Materials provided:
-- Opening Marker --

1348662.3 (emmamglass/PATHGENN): Carotenoid biosynthesis
Organism: Corynebacterium argentoratense DSM 44202
4 reactions and 1 gene.
The model file names no subsystems; reactions are grouped by the subsystem or pathway that their identifiers have in BiGG, VMH, KEGG or MetaCyc.

1. RXN1F-148 (rxn28803_c), EC 5.5.1.-, 5.5.1.19
   delta-Carotene -> alpha-Carotene  (cytosol)
   Genes: caqu:CAQU_06595

2. Lycopene Beta-Cyclase (rxn26505_c), EC 5.5.1.19
   Lycopene -> gamma-Carotene  (cytosol)
   Genes: caqu:CAQU_06595

3. RXN-8038 (rxn24576_c), EC 5.5.1.-, 5.5.1.19
   Neurosporene -> beta-Zeacarotene  (cytosol)
   Genes: caqu:CAQU_06595

4. Carotenoid Beta-End Group Lyase (Decyclizing) (rxn07646_c), EC 5.5.1.19
   beta-Zeacarotene -> 7,8-Dihydro-beta-carotene  (cytosol)
   Genes: caqu:CAQU_06595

-- Closing Marker --

Assigned task: For every line in the data above that holds "reactions", return the line itself.

Solution:
4 reactions and 1 gene.
The model file names no subsystems; reactions are grouped by the subsystem or pathway that their identifiers have in BiGG, VMH, KEGG or MetaCyc.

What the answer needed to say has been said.